1 N.R.S. § 33.030(1)
2 N.R.S. § 33.030(2)
3 N.R.S. §§ 33.031(1); 33.033(1)
4 N.R.S. § 33.031(2),(3)

If the abuser lives in a different state, can I still get an order against him/her?

When you and the abuser live in different states, the judge may not have “personal jurisdiction” (power) over an out-of-state abuser. This means that the court may not be able to grant an order against him/her.

There are a few ways that a court can have personal jurisdiction over an out-of-state abuser:

  1. The abuser has a substantial connection to your state. Perhaps the abuser regularly travels to your state to visit you, for business, to see extended family, or the abuser lived in your state and recently fled.
  2. One of the acts of abuse “happened” in your state. Perhaps the abuser sends you threatening texts or harassing phone calls from another state but you read the messages or answer the calls while you are in your state. The judge could decide that the abuse “happened” to you while you were in your state. It may also be possible that the abuser was in your state when s/he abused you s/he but has since left the state.
  3. If you file your petition and the abuser gets served with the court petition while s/he is in your state, this is another way for the court to get jurisdiction.

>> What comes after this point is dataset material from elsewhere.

Genes (583): ABAT, ABHD3, ABI1, ABLIM2, ABRAXAS2, ACER2, ACSBG1, ACSL3, ACTR2, ADGRA1, ADGRL2, AFTPH, AGPAT5, AGPS, AKAP11, AKAP7, ALCAM, ALG10, AMD1, AMN1, ANKIB1, ANKRD44, ANKRD46, ANO5, AP1M1, AP2A2, APBA1, APBB2, API5, APPL1, AQP9, ARGLU1, ARHGEF7, ARL14EP, ARL15, ARL4A, ARL6IP1, ARMC1, ARPP19, ASPH, ATAD2B, ATF2, ATG5, ATP11A, ATP2A2, ATP6AP2, B4GALT6, BABAM2, BBX, BCAP29, BCL2, BCL7A, BICD1, BIN1, BLOC1S6, BMPR1A, BMPR2, BNIP3L, BPNT2, BRI3BP, BRMS1L, BTBD1, BTBD9, BTF3, CAB39, CACUL1, CADM2, CALCRL, CALM1, CALM2, CAMKMT, CAMLG, CANX, CAPZA2, CBLB, CBX3, CCNC, CCND1, CCNK, CCNY, CD47, CDC42EP3, CDC73, CDK17, CDK2AP1, CDK6, CEBPG, CELF2, CEP128, CERS6, CETN3, CHMP1B, CHRM3, CLCN3, CLCN4, CLOCK, CLPTM1L, CLVS2, CNEP1R1, CNIH1, CNOT6, CNOT7, CNTN1, CNTN5, COMMD6, COPS2, CPE, CPEB2, CPEB3, CPEB4, CPNE3, CPSF6, CREB5, CRK, CSE1L, CSNK1D, CTDSPL, CTSZ, CUL5, CYBRD1, CYP7B1, CYRIA, CYRIB, DAP, DBT, DCLK1, DCLK3, DCTD, DCUN1D1, DCUN1D3, DCUN1D4, DDX3X, DEGS1, DGCR8, DIAPH2, DMD, DMXL2, DNAJB9, DNAJC15, DOCK4, DSTN, DTNA, DYNC1LI1, DYRK2, EEF1E1, EGLN1, EIF1AX, EIF1B, EIF4E, ELAVL2, ELOC, ELOVL4, ELOVL5, EMSY, ENAH, EPAS1, EPS15L1, ERO1B, ETNK1, EXOSC8, FAF1, FAM76B, FBXL4, FBXO30, FBXO8, FCHO2, FEZ2, FIG4, FIGN, FLRT2, FMR1, FNIP2, FRS2, FXN, FYN, GABRA1, GABRA2, GABRA4, GALNT1, GCLM, GDF2, GGH, GHITM, GJA1, GLRX5, GLS, GMFB, GNAI1, GNAQ, GNB1, GNS, GOLPH3, GOLT1B, GORASP1, GPM6A, GPM6B, GPR180, GPR85, GTF2A1, GTF2H3, GTF2H5, GUCY1B1, GULP1, HCCS, HEATR3, HECA, HECTD2, HIPK3, HMGCR, HMGN3, HNRNPH3, HS2ST1, HTATSF1, IGF1, IL6, IMPA1, ING1, INO80D, INPP4A, INSIG1, IPO8, ISCA1, ITGB8, JAK2, KBTBD8, KCNG1, KCNN2, KDSR, KIAA1958, KITLG, KLHL1, KLHL15, KLHL2, KNDC1, KPNA3, KRAS, LACTB2, LAMP2, LATS1, LCORL, LETM1, LGI1, LGR4, LIMS1, LIN28B, LMAN1, LOX, LPIN2, LRCH1, LRRC28, LRRC8B, LRRC8C, LUC7L3, LYPLA1, MAEA, MAN1A1, MAP3K2, MAP3K7, MAPK1, MAPK9, MAPRE1, MBNL2, MBNL3, MBOAT2, MBP, MBTD1, MCFD2, MED30, MIB1, MITD1, MLC1, MMP16, MOB4, MPLKIP, MRPL15, MSH4, MTA3, MTDH, MTF2, MTM1, MTMR6, MTMR7, MTPN, MYCN, MYEF2, MYO5A, NAA50, NAAA, NALCN, NAMPT, NAP1L1, NAPG, NCKAP1, NCOA2, NCOR1, NDFIP2, NDUFB1, NDUFS4, NDUFV2, NEK6, NEK7, NELFA, NENF, NHLRC1, NHLRC2, NKD1, NLGN1, NLK, NOL10, NOVA1, NPEPPS, NR2C2, NRCAM, NRSN1, NSL1, NTRK2, NUDT7, NUSAP1, NXT2, OMG, OSTF1, OSTM1, PACSIN2, PAIP1, PALS1, PARG, PARP11, PAXBP1, PCID2, PCMT1, PDE12, PDE7A, PDGFA, PDGFD, PDHX, PDK1, PDP1, PDPK1, PDS5B, PEX13, PEX2, PFN2, PHF10, PHF6, PIK3CA, PIK3R1, PIP4P2, PKIA, PLA2G12A, PLEKHA3, PLEKHM3, PMS2, PPM1A, PPM1B, PPP1CB, PPP1R2, PPP2CA, PPP2R5C, PPP2R5E, PPP3CB, PPP3R1, PREX2, PRKACB, PRKAR2A, PRKAR2B, PRKCE, PRKCZ, PROM1, PROX1, PRTFDC1, PSEN1, PSMA4, PTBP2, PTDSS1, PTP4A1, PTPRZ1, QKI, RAB11FIP2, RAB11FIP4, RAB12, RAB18, RAB1A, RAB21, RAB2A, RAB31, RAB33B, RAB3C, RAB8B, RABGGTB, RAD21, RALA, RALYL, RAN, RANBP3L, RAP1B, RAP2C, RAPGEF4, RAPGEF5, REEP5, REPS1, RER1, RFK, RFX3, RGS17, RHOB, RHOQ, RICTOR, RNF13, RNF138, RNF144A, RNF149, RNF150, RNF170, RNF4, RO60, RPRD1A, RRAGD, RRM2B, RWDD4, SACM1L, SAR1B, SCG3, SCG5, SCYL2, SDC2, SEC62, SEH1L, SEPSECS, SEPTIN7, SERINC3, SETD7, SFT2D2, SGCB, SGCZ, SGPP1, SH3RF1, SHC3, SIAH1, SKIL, SKP1, SLC12A2, SLC15A2, SLC16A7, SLC1A1, SLC1A2, SLC25A16, SLC25A32, SLC25A46, SLC2A3, SLC30A10, SLC30A7, SLC30A9, SLC35F5, SLC38A1, SLC39A12, SLC39A9, SLC67A2, SLC71A1, SLC7A11, SMARCA1, SMIM14, SMN1, SMURF2, SNAP29, SNAP91, SNRPD3, SNX13, SNX9, SOCS5, SOCS6, SORBS2, SOX5, SP4, SPAG9, SPAST, SPC25, SPIN1, SPOCK3, SPOPL, SPTLC1, SPTSSA, SREK1, SRGAP1, SSR1, ST13, ST6GAL2, STAM, STEAP2, STRN3, STS, STX16, STX7, STXBP5, SUB1, TBC1D2B, TBC1D5, TBL1X, TBL1XR1, TBPL1, TCEA1, TENT2, TENT4B, TGDS, TGFB2, TGFBR1, TGFBR3, TGFBRAP1, THNSL1, TIAL1, TIPRL, TLN2, TM9SF2, TMED7, TMEM185A, TMEM64, TMEM9B, TMPO, TMTC3, TMX3, TNKS2, TNS3, TP53INP1, TPM1, TPPP, TRA2A, TRAK1, TRAM1, TRAPPC10, TRAPPC2, TRIM23, TRRAP, TSLIG3B, TSPO, TXNL4B, TXNRD2, U2AF1, UBE2B, UBE2D3, UBE2G1, UBE2L3, UBE2N, UBE2V2, UBP1, UCHL3, UFM1, UGCG, UGGT1, UNC119, UNC79, USP12, USP33, USP46, VASP, VMA21, VPS36, VPS39, VTA1, WASL, WDR20, WDR48, YAF2, YEATS4, YME1L1, YPEL1, YY1, ZBTB14, ZBTB2, ZBTB33, ZCRB1, ZDHHC17, ZFAND4, ZFAND5, ZFAND6, ZFR, ZFX, ZMIZ1, ZMPSTE24, ZMYM2, ZMYND11, ZMYND8, ZNF148, ZNF639, ZRSR2
Column: 12864_2019_6043_MOESM14_ESM.xlsx-TableS14-Unnamed_8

However, even if none of the above apply to your situation, it doesn’t necessarily mean that you can’t get an order. If you file, you may be granted an order on consent or the judge may find other circumstances that allow the order to be granted.

You can read more about personal jurisdiction in our Court System Basics - Personal Jurisdiction section.

Note: If the judge in your state refuses to issue an order, you can file for an order in the courthouse in the state where the abuser lives. However, remember that you will likely need to file the petition in person and attend various court dates, which could be difficult if the abuser’s state is far away.